** Opening DATASET ENTRIES block **

A KEGG organism pathway
Organism: Bacillus sp. KH172YL63 (Prokaryotes > Bacteria > Bacilli > Bacillus)
Only part of this genome's gene assignments is listed here.

Reaction sequence 1:
1) Glycine + Lipoylprotein => [Protein]-S8-aminomethyldihydrolipoyllysine + CO2. Reaction R03425. No gene of this genome is placed on this step.
2) [Protein]-S8-aminomethyldihydrolipoyllysine + Tetrahydrofolate <=> Dihydrolipoylprotein + 5,10-Methylenetetrahydrofolate + Ammonia (R04125, EC 2.1.2.10). Catalysed by glycine cleavage system T protein (aminomethyltransferase): gcvT (KH172YL63_28430).
3) Dihydrolipoylprotein <=> Lipoylprotein. Dihydrolipoylprotein + NAD+ <=> Lipoylprotein + NADH + H+ (R03815, EC 1.8.1.4). Catalysed by dihydrolipoyl dehydrogenase: pdhD (KH172YL63_13240), bfmbC (KH172YL63_28000).
4) From the substrate of step 2: Glycine + Tetrahydrofolate => Ammonia + 5,10-Methylenetetrahydrofolate. Glycine + Tetrahydrofolate + NAD+ <=> 5,10-Methylenetetrahydrofolate + Ammonia + CO2 + NADH + H+ (R01221, EC 1.4.1.27). Catalysed by dihydrolipoyl dehydrogenase: pdhD, bfmbC; glycine cleavage system T protein (aminomethyltransferase): gcvT; glycine cleavage system H protein: gcvH (KH172YL63_36400).

Further reactions:
  Pyruvate + Thiamin diphosphate => 2-(alpha-Hydroxyethyl)thiamine diphosphate. Pyruvate + Thiamin diphosphate <=> 2-(alpha-Hydroxyethyl)thiamine diphosphate + CO2 (R00014, EC 1.2.4.1). Catalysed by pyruvate dehydrogenase E1 component subunit beta: pdhB (KH172YL63_13220).
  2-(alpha-Hydroxyethyl)thiamine diphosphate + Enzyme N6-(lipoyl)lysine <=> [Dihydrolipoyllysine-residue acetyltransferase] S-acetyldihydrolipoyllysine + Thiamin diphosphate (R03270, EC 1.2.4.1). Catalysed by pyruvate dehydrogenase E1 component subunit beta: pdhB.
  Enzyme N6-(dihydrolipoyl)lysine <=> Enzyme N6-(lipoyl)lysine. Enzyme N6-(dihydrolipoyl)lysine + NAD+ <=> Enzyme N6-(lipoyl)lysine + NADH + H+ (R07618, EC 1.8.1.4). Catalysed by dihydrolipoyl dehydrogenase: pdhD, bfmbC.
  Links Thiamin diphosphate + 3-Methyl-2-oxobutanoic acid and 2-Methyl-1-hydroxypropyl-ThPP. 3-Methyl-2-oxobutanoic acid + Thiamin diphosphate <=> 2-Methyl-1-hydroxypropyl-ThPP + CO2 (R07599, EC 1.2.4.4). Catalysed by 2-oxoisovalerate dehydrogenase E1 component subunit alpha: bfmbAa (KH172YL63_27990).
  Links 2-Methyl-1-hydroxypropyl-ThPP + Enzyme N6-(lipoyl)lysine and Thiamin diphosphate + [Dihydrolipoyllysine-residue (2-methylpropanoyl)transferase] S-(2-methylpropanoyl)dihydrolipoyllysine. 2-Methyl-1-hydroxypropyl-ThPP + Enzyme N6-(lipoyl)lysine <=> [Dihydrolipoyllysine-residue (2-methylpropanoyl)transferase] S-(2-methylpropanoyl)dihydrolipoyllysine + Thiamin diphosphate (R07600, EC 1.2.4.4). Catalysed by 2-oxoisovalerate dehydrogenase E1 component subunit alpha: bfmbAa.
  Links Thiamin diphosphate + 4-Methyl-2-oxopentanoate and 3-Methyl-1-hydroxybutyl-ThPP. 4-Methyl-2-oxopentanoate + Thiamin diphosphate <=> 3-Methyl-1-hydroxybutyl-ThPP + CO2 (R07601, EC 1.2.4.4). Catalysed by 2-oxoisovalerate dehydrogenase E1 component subunit alpha: bfmbAa.
  Links 3-Methyl-1-hydroxybutyl-ThPP + Enzyme N6-(lipoyl)lysine and Thiamin diphosphate + [Dihydrolipoyllysine-residue (2-methylpropanoyl)transferase] S-(3-methylbutanoyl)dihydrolipoyllysine. 3-Methyl-1-hydroxybutyl-ThPP + Enzyme N6-(lipoyl)lysine <=> [Dihydrolipoyllysine-residue (2-methylpropanoyl)transferase] S-(3-methylbutanoyl)dihydrolipoyllysine + Thiamin diphosphate (R07602, EC 1.2.4.4). Catalysed by 2-oxoisovalerate dehydrogenase E1 component subunit alpha: bfmbAa.
  Links Thiamin diphosphate + (S)-3-Methyl-2-oxopentanoic acid and 2-Methyl-1-hydroxybutyl-ThPP. (S)-3-Methyl-2-oxopentanoic acid + Thiamin diphosphate <=> 2-Methyl-1-hydroxybutyl-ThPP + CO2 (R07603, EC 1.2.4.4). Catalysed by 2-oxoisovalerate dehydrogenase E1 component subunit alpha: bfmbAa.
  Links 2-Methyl-1-hydroxybutyl-ThPP + Enzyme N6-(lipoyl)lysine and Thiamin diphosphate + [Dihydrolipoyllysine-residue (2-methylpropanoyl)transferase] S-(2-methylbutanoyl)dihydrolipoyllysine. 2-Methyl-1-hydroxybutyl-ThPP + Enzyme N6-(lipoyl)lysine <=> [Dihydrolipoyllysine-residue (2-methylpropanoyl)transferase] S-(2-methylbutanoyl)dihydrolipoyllysine + Thiamin diphosphate (R07604, EC 1.2.4.4). Catalysed by 2-oxoisovalerate dehydrogenase E1 component subunit alpha: bfmbAa.

Name of this pathway: Lipoic acid metabolism - Bacillus sp. KH172YL63
KEGG pathway back00785
Class: Metabolism > Metabolism of cofactors and vitamins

** Closing DATASET ENTRIES block **

- [WORK ORDER]:
Lines from the entries that contain the string "this" are what must be copied.

- [PROBLEM SOLUTION]:
Only part of this genome's gene assignments is listed here.
1) Glycine + Lipoylprotein => [Protein]-S8-aminomethyldihydrolipoyllysine + CO2. Reaction R03425. No gene of this genome is placed on this step.
Name of this pathway: Lipoic acid metabolism - Bacillus sp. KH172YL63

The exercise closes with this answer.